What Happened When Hitler Took on Germany's Central Banker

13 JumpCrisscross 6 7/28/2025, 7:45:09 PM theatlantic.com ↗

Comments (6)

duxup · 3h ago
IIRC the German economic situation just before WWII broke out was dire. With massive deficit spending and economic imbalance meant they had driven the economy to the edge of an economic cliff and had nowhere to go but war. I assume removal of any educated / reasonable administrators was part of getting that process going.
bix6 · 2h ago
“a fiscal conservative who subscribed to the “golden rule” of banking, which stipulated that a country’s indebtedness should never exceed its obligations.”

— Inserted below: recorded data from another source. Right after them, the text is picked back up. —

Terpenoid backbone biosynthesis in Escherichia coli TA143
Subsystem of AGORA2 Escherichia coli TA143, a genome-scale metabolic model of Escherichia coli TA143, version 2.01. It holds 16 reactions and 9 genes.

1. 1-deoxy-D-xylulose 5-phosphate synthase, EC 4.1.3.37
   Glyceraldehyde 3-phosphate + H+ + Pyruvate -> CO2 + 1-deoxy-D-xylulose 5-phosphate  (cytosol)
   Genes: 656437.3.502.peg
   MetaNetX MNXR55306

2. 1-deoxy-D-xylulose reductoisomerase, reversible, EC 1.1.1.267
   1-deoxy-D-xylulose 5-phosphate + H+ + NADPH <-> 2-C-methyl-D-erythritol 4-phosphate + NADP+  (cytosol)
   Genes: ECMG_RS20875
   MetaNetX MNXR1818

3. 2-C-methyl-D-erythritol 4-phosphate cytidylyltransferase, EC 2.7.7.60
   2-C-methyl-D-erythritol 4-phosphate + CTP + H+ -> 4-(cytidine 5-diphospho)-2-C-methyl-D-erythritol + Diphosphate  (cytosol)
   Genes: ECMG_RS08450
   MetaNetX MNXR69431

4. 4-(cytidine 5-diphospho)-2-C-methyl-D-erythritol kinase, EC 2.7.1.148
   4-(cytidine 5-diphospho)-2-C-methyl-D-erythritol + ATP -> 2-phospho-4-(cytidine 5-diphospho)-2-C-methyl-D-erythritol + ADP + H+  (cytosol)
   Genes: ECMG_RS16000
   MetaNetX MNXR1102

5. 2-C-methyl-D-erythritol 2,4-cyclodiphosphate synthase, EC 4.6.1.12
   2-phospho-4-(cytidine 5-diphospho)-2-C-methyl-D-erythritol -> 2-C-methyl-D-erythritol 2,4-cyclodiphosphate + CMP  (cytosol)
   Genes: ECMG_RS08455
   MetaNetX MNXR3474

6. 2C-methyl-D-erythritol 2,4 cyclodiphosphate dehydratase, EC 1.17.7.1
   2-C-methyl-D-erythritol 2,4-cyclodiphosphate + NADH -> 1-hydroxy-2-methyl-2-(E)-butenyl 4-diphosphate + H2O + NAD+  (cytosol)
   Genes: ECMG_RS09480
   MetaNetX MNXR55700

7. 1-hydroxy-2-methyl-2-(E)-butenyl 4-diphosphate reductase (dmpp), EC 1.17.1.2
   1-hydroxy-2-methyl-2-(E)-butenyl 4-diphosphate + H+ + NADH -> Dimethylallyl diphosphate + H2O + NAD+  (cytosol)
   Genes: ECMG_RS21585
   MetaNetX MNXR68731

8. 4-hydroxy-3-methylbut-2-enyl diphosphate reductase (NADP), reversible, EC 1.17.1.2
   1-hydroxy-2-methyl-2-(E)-butenyl 4-diphosphate + H+ + NADPH <-> Dimethylallyl diphosphate + H2O + NADP+  (cytosol)
   Genes: ECMG_RS21585
   MetaNetX MNXR71767

9. 1-hydroxy-2-methyl-2-(E)-butenyl 4-diphosphate reductase (ipdp), EC 1.17.1.2
   1-hydroxy-2-methyl-2-(E)-butenyl 4-diphosphate + H+ + NADH -> H2O + Isopentenyl diphosphate + NAD+  (cytosol)
   Genes: ECMG_RS21585
   MetaNetX MNXR55660

10. geranylgeranyltranstransferase, EC 2.5.1.81
   2-trans,6-trans,10-trans-geranylgeranyl diphosphate(3-) + Isopentenyl diphosphate -> all-trans-Pentaprenyl diphosphate + Diphosphate  (cytosol)
   Genes: ECMG_RS06125
   MetaNetX MNXR71442

11. trans-pentaprenyltranstransferase, EC 2.5.1.90
   Isopentenyl diphosphate + all-trans-Pentaprenyl diphosphate -> all-trans-Hexaprenyl diphosphate + Diphosphate  (cytosol)
   Genes: ECMG_RS06125
   MetaNetX MNXR74519

12. trans-hexaprenyltranstransferase, EC 2.5.1.30
   all-trans-Hexaprenyl diphosphate + Isopentenyl diphosphate -> all-trans-Heptaprenyl diphosphate + Diphosphate  (cytosol)
   Genes: ECMG_RS06125
   MetaNetX MNXR69238

13. all-trans-Heptaprenyltransferase, EC 2.5.1.90
   all-trans-Heptaprenyl diphosphate + Isopentenyl diphosphate -> all-trans-Octaprenyl diphosphate + Diphosphate  (cytosol)
   Genes: ECMG_RS06125
   MetaNetX MNXR74518

14. prenyl transferase, EC 2.5.1.30
   Farnesyl diphosphate + 4 Isopentenyl diphosphate -> all-trans-Heptaprenyl diphosphate + 4 Diphosphate  (cytosol)

15. isopentenyl-diphosphateNAD(P)+ oxidoreductase, EC 1.17.1.2
   1-hydroxy-2-methyl-2-(E)-butenyl 4-diphosphate + H+ + NADPH -> H2O + Isopentenyl diphosphate + NADP+  (cytosol)
   Genes: ECMG_RS21585
   MetaNetX MNXR57060

16. solanesyl-diphosphate:4-hydroxybenzoate nonaprenyltransferase
   4-hydroxybenzoate + all-trans-Nonaprenyl diphosphate; solanesyl diphosphate <-> Nonaprenyl-4-hydroxybenzoate + Diphosphate  (cytosol)
   Genes: ECMG_RS01830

Hahaha how far we’ve come. The kids will pay for it genau.

hattmall · 2h ago
What does this mean exactly? "Indebtedness should never exceed obligations."

Isn't indebtedness an obligation? So are they not the same thing?

Jtsummers · 1h ago
What it's legally obliged to do (or spend, in this case).

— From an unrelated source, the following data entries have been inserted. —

Model Exported from COBRA Toolbox (emilpaulitz/PCM): Nicotinate and nicotinamide metabolism
Organism: an organism or community that the file does not name
12 reactions and 2 genes.

1. L-aspartate:oxygen oxidoreductase (R00481), EC 1.4.3.16
   O2, oxygen + Aspartate → Hydrogen peroxide + iminoaspartate  (chloroplast)
   Genes: ATShahdara_5G22570

2. NADPH:NAD+ oxidoreductase (R00112), EC 1.6.1.1, 1.6.1.2, 1.6.1.3
   NAD+ + NADPH ⇌ NADH + NADP+  (chloroplast)

3. NAD+ phosphohydrolase (R00103), EC 3.6.1.22, 3.6.1.9
   H2O, water + NAD+ → Adenosine 5-monophosphate + 2 H+, proton + Nicotinamide D-ribonucleotide  (chloroplast)
   Genes: At5g20070
   Note: Imported from aragem model, gpr from Uniprot

4. nicotinamide amidohydrolase (R01268), EC 3.5.1.19
   H2O, water + H+, proton + Nicotinamide → Ammonia + Nicotinate  (chloroplast)
   Note: Evidence and GPR from Uniprot or BRENDA

5. 5-phospho-alpha-D-ribose 1-diphosphate:nicotinate ligase (ADP, diphosphate-forming) (R01724), EC 6.3.4.21
   H2O, water + Adenosine 5-triphosphate + 5-Phosphoribosyl 1-pyrophosphate + Nicotinate → Adenosine 5-diphosphate + Orthophosphate + Diphosphate, Pyrophosphate + H+, proton + Nicotinic acid ribonucleotide  (chloroplast)
   Note: Evidence and GPR from Uniprot or BRENDA

6. ATP:nicotinamide-nucleotide adenylyltransferase (R00137), EC 2.7.7.1, 2.7.7.18
   Adenosine 5-triphosphate + H+, proton + Nicotinamide D-ribonucleotide → NAD+ + Diphosphate, Pyrophosphate  (chloroplast)
   Note: Evidence and GPR from Uniprot or BRENDA

7. ATP:nicotinamide-nucleotide adenylyltransferase (R03005), EC 2.7.7.1, 2.7.7.18
   Adenosine 5-triphosphate + H+, proton + Nicotinic acid ribonucleotide → Diphosphate, Pyrophosphate + Deamino-NAD+  (chloroplast)
   Note: Evidence and GPR from Uniprot or BRENDA

8. deamino-NAD+ nucleotidohydrolase (R03004), EC 3.6.1.22, 3.6.1.9
   H2O, water + Deamino-NAD+ → Adenosine 5-monophosphate + 2 H+, proton + Nicotinic acid ribonucleotide  (chloroplast)
   Genes: At5g20070
   Note: Imported from aragem model, gpr from Uniprot

9. deamido-NAD+:ammonia ligase (AMP-forming) (R00189), EC 6.3.1.5, 6.3.5.1
   Adenosine 5-triphosphate + Ammonia + Deamino-NAD+ → NAD+ + Diphosphate, Pyrophosphate + Adenosine 5-monophosphate + H+, proton  (chloroplast)
   Note: Evidence and GPR from Uniprot or BRENDA

10. deamido-NAD+:L-glutamine amido-ligase (AMP-forming) (R00257), EC 6.3.5.1
   H2O, water + Adenosine 5-triphosphate + Glutamine + Deamino-NAD+ → NAD+ + Diphosphate, Pyrophosphate + Adenosine 5-monophosphate + Glutamate + H+, proton  (chloroplast)
   Note: Evidence and GPR from Uniprot or BRENDA

11. NADP+ 2'-phosphohydrolase (R00118), EC 3.1.3.108
   H2O, water + NADP+ → NAD+ + Orthophosphate  (chloroplast)
   Note: Evidence and GPR from Uniprot or BRENDA

12. succinate-semialdehyde:NAD+ oxidoreductase (R00713), EC 1.2.1.16, 1.2.1.24
   H2O, water + NAD+ + Succinate semialdehyde → NADH + H+, proton + Succinate  (chloroplast)
   Note: Evidence and GPR from Uniprot or BRENDA

Genes: ATShahdara_5G22570, At5g20070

In many countries, there's obligatory spending and discretionary spending. His perspective (per this, never read about him before) was that you should not take on more debt than is actually required to meet the obligations. Skip the discretionary spending if it would lead to debt.

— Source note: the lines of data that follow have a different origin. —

L-galactonate transport via diffusion (extracellular to periplasm) | L-Galactonate [extracellular space] <-> L-Galactonate [periplasm] | several | - | ompC or ompN or ompF or phoE | -
D-galactonate transport via diffusion (extracellular to periplasm) | D-Galactonate [extracellular space] <-> D-Galactonate [periplasm] | several | - | phoE or ompF or ompN or ompC | -
D-galactarte transport via diffusion (extracellular to periplasm) | D-Galactarate [extracellular space] <-> D-Galactarate [periplasm] | several | - | phoE or ompF or ompN or ompC | -
Galactitol transport via diffusion (extracellular to periplasm) | Galactitol [extracellular space] <-> Galactitol [periplasm] | several | - | phoE or ompF or ompN or ompC | -
D-galacturonate transport via diffusion (extracellular to periplasm) | D-Galacturonate [extracellular space] <-> D-Galacturonate [periplasm] | several | - | phoE or ompF or ompN or ompC | -
D-galactose transport via diffusion (extracellular to periplasm) | D-Galactose [extracellular space] <-> D-Galactose [periplasm] | several | - | phoE or ompF or ompN or ompC | -
D-glucosamine 6-phosphate transport via diffusion (extracellular to periplasm) | D-Glucosamine 6-phosphate [extracellular space] <-> D-Glucosamine 6-phosphate [periplasm] | several | - | phoE or ompF or ompN or ompC | -
D-glucosamine transport via diffusion (extracellular to periplasm) | D-Glucosamine [extracellular space] <-> D-Glucosamine [periplasm] | several | - | phoE or ompF or ompN or ompC | -
Gamma-butyrobetaine transport via diffusion (extracellular to periplasm) | Gamma-butyrobetaine [extracellular space] <-> Gamma-butyrobetaine [periplasm] | several | - | phoE or ompF or ompN or ompC | -
GDP transport via diffusion (extracellular to periplasm) | GDP [extracellular space] <-> GDP [periplasm] | several | - | ompN or ompC or ompF or phoE | -
D-gluconate transport via diffusion (extracellular to periplasm) | D-Gluconate [extracellular space] <-> D-Gluconate [periplasm] | several | - | phoE or ompF or ompN or ompC | -
D-glucarate transport via diffusion (extracellular to periplasm) | D-Glucarate [extracellular space] <-> D-Glucarate [periplasm] | several | - | phoE or ompF or ompN or ompC | -
D-glucuronate 1-phosphate transport via diffusion (extracellular to periplasm) | D-Glucuronate 1-phosphate [extracellular space] <-> D-Glucuronate 1-phosphate [periplasm] | several | - | phoE or ompF or ompN or ompC | -
D-glucuronat transport via diffusion (extracellular to periplasm) | D-Glucuronate [extracellular space] <-> D-Glucuronate [periplasm] | several | - | phoE or ompF or ompN or ompC | -
Glucose transport via diffusion (extracellular to periplasm) | D-Glucose [extracellular space] <-> D-Glucose [periplasm] | several | - | phoE or ompF or ompN or ompC | -
L-glutamine transport via diffusion (extracellular to periplasm) | L-Glutamine [extracellular space] <-> L-Glutamine [periplasm] | several | - | phoE or ompF or ompN or ompC | -
L-glutamate transport via diffusion (extracellular to periplasm) | L-Glutamate [extracellular space] <-> L-Glutamate [periplasm] | several | - | phoE or ompF or ompN or ompC | -
Glyceraldehyde transport via diffusion (extracellular to periplasm) | D-Glyceraldehyde [extracellular space] <-> D-Glyceraldehyde [periplasm] | several | - | phoE or ompF or ompN or ompC | -
Glycine betaine transport via diffusion (extracellular to periplasm) | Glycine betaine [extracellular space] <-> Glycine betaine [periplasm] | several | - | phoE or ompF or ompN or ompC | -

For a household analogy: If you have $50 in the bank and a $100 electric bill, go $50 into debt. If you have $50 in the bank and want to go to a dinner that will cost $100, skip the dinner.

> Isn't indebtedness an obligation? So are they not the same thing?

Indebtedness is a consequence, paying off debts can be an obligation.

mitchbob · 2h ago
southernplaces7 · 1h ago
TL;DR: Hitler demanded that he do as Hitler wanted. The central banker said No and claimed the law protected his institutional independence. Hitler acknowledged this, but said that he'd just get rid of him extra-legally. The fearful central banker resigned his post in less than 2 months after Hitler became chancellor, got himself fobbed off to an ambassadorship in which he humiliatingly spent time propagandizing on the Nazis behalf, and was replaced at the central bank by a Hitler Lackey who did as Hitler wanted.

Fin.

The headline implies a vigorous resistance to authoritarian control, that didn't at all happen.